Selecting your replacement heifers to meet long-term herd goals
Knowing 50% of a replacement heifer’s genetics come from the dam, analyzing the dam’s collective data before you head out to sort heifers.
March 2, 2023
As the seasons come and go, the production cycle of the beef herd also changes. Cows calve, calves grow, and replacement heifers are selected. Selecting replacement heifers using production records, herd goals, and available resources can ensure the correct females are staying in the production system.
Just as purchasing a new herd bull can directly impact genetic improvement, selecting replacement heifers that match your production goals and available resources can impact the bottom line. Production records are one tool in the selection process. Maintaining herd records on cow productivity could include; calving date, birth weights, weaning weights, calving assistance, calf survivability, cow BCS, cow characteristics, calving intervals, and temperament. Heifers born from dams needing assistance with calving and nursing because of teat or udder defects or poor temperaments should not be retained. Knowing 50% of a replacement heifer’s genetics come from the dam, analyzing the dam’s collective data before you head out to sort heifers into the “keep” or “feedlot” pen can make decisions easier at the sorting gate.
Knowing which heifers look good on paper can help keep you from selecting only one trait, like body size. For instance, using records to calculate a 205-day age when selecting heifers at weaning can determine which heifers meet your growth rate goals. Keeping the biggest heifers each year could have a detrimental effect. Yes, you could be keeping the most efficient growing heifers, but in the long run, this could move the size of the mature cow herd to a larger-than-desired mature-cow size. Knowing the “big” heifers are bigger than their counterparts due to age and not genotype is helpful in selection.
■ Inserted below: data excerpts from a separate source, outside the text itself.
CoA synthesis in Limosilactobacillus reuteri MM4-1A
Subsystem of Lactobacillus_reuteri_MM4_1A_ (opencobra/cobratoolbox), a genome-scale metabolic model of Limosilactobacillus reuteri MM4-1A. It holds 8 reactions and 7 genes.

- Coenzyme A + apoprotein => proton + acyl carrier protein + adenosine 3',5'-bismonophosphate(4-) in the cytosol. acyl-carrier protein synthase (EC 2.7.8.7), encoded by 548485.3.peg.1827.
- proton + Nicotinamide adenine dinucleotide phosphate - reduced + 2-Dehydropantoate <=> Nicotinamide adenine dinucleotide phosphate + (R)-Pantoate in the cytosol. 2 dehydropantoate 2 reductase, encoded by 548485.3.peg.1667 or 548485.3.peg.419.
- ATP + (R)-Pantothenate => proton + ADP + D-4'-Phosphopantothenate in the cytosol. pantothenate kinase (EC 2.7.1.33), encoded by 548485.3.peg.217.
- ATP + L-cysteine + D-4'-Phosphopantothenate => proton + AMP + Diphosphate + N-((R)-4-Phosphopantothenoyl)-L-cysteine in the cytosol. phosphopantothenate-cysteine ligase (EC 6.3.2, 6.3.2.5), encoded by 548485.3.peg.1514.
- proton + N-((R)-4-Phosphopantothenoyl)-L-cysteine => carbon dioxide + Pantetheine 4'-phosphate in the cytosol. phosphopantothenoylcysteine decarboxylase (EC 4.1.1.36), encoded by 548485.3.peg.1514.
- proton + ATP + Pantetheine 4'-phosphate => Diphosphate + Dephospho-CoA in the cytosol. Phosphopantetheine adenylyltransferase (EC 2.7.7.3), encoded by 548485.3.peg.1035.
- ATP + Dephospho-CoA => proton + Coenzyme A + ADP in the cytosol. dephospho-CoA kinase (EC 2.7.1.24), encoded by 548485.3.peg.1440.
- CTP + L-cysteine + D-4'-Phosphopantothenate => proton + Diphosphate + CMP + N-((R)-4-Phosphopantothenoyl)-L-cysteine in the cytosol. (R)-4-Phosphopantothenate:L-cysteine ligase EC:6.3.2.5, encoded by 548485.3.peg.1514.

Select the oldest heifers that meet your criteria. Early-born heifers have higher rates of puberty attainment prior to the start of their first breeding season. As a result, early-born heifers conceive earlier in the breeding season and therefore calve earlier in the calving season. This in turn results in early-born heifers having older and heavier calves at weaning as well as improved reproductive performance in subsequent breeding seasons. Thus, helping to maintain a tight calving window to produce a more consistently sized calf crop in the following years.
Take time during the winter months to determine your herd’s production and profitability goals. Production goals should include calving windows, weaning weights, the number of calves weaned, and herd size. Profitability goals are just as important, and replacement heifers can make or break those goals. Will the group of heifers stay within your budget, or are you selecting heifers that need more supplemental feed to reach breeding weights? Will they mature into cows that match available resources? Meeting the nutritional requirements of growing heifers with the same resources they will be fed as mature cows will help match the heifer’s ability to perform on those feedstuffs when they mature, thusly, managing feed costs. Select heifers from older cows as these cows are successful in the current production system, as replacement heifers must grow and develop in similar feeding conditions.
In the upcoming year, increased feed costs to support heifer development will need to be analyzed to determine financial feasibility. Keeping feed and forage costs in check requires matching the cow and herd size to available feed resources. Selecting replacement heifers using production records, herd goals, and available resources allows producers to manage feed costs and improve heifer selection.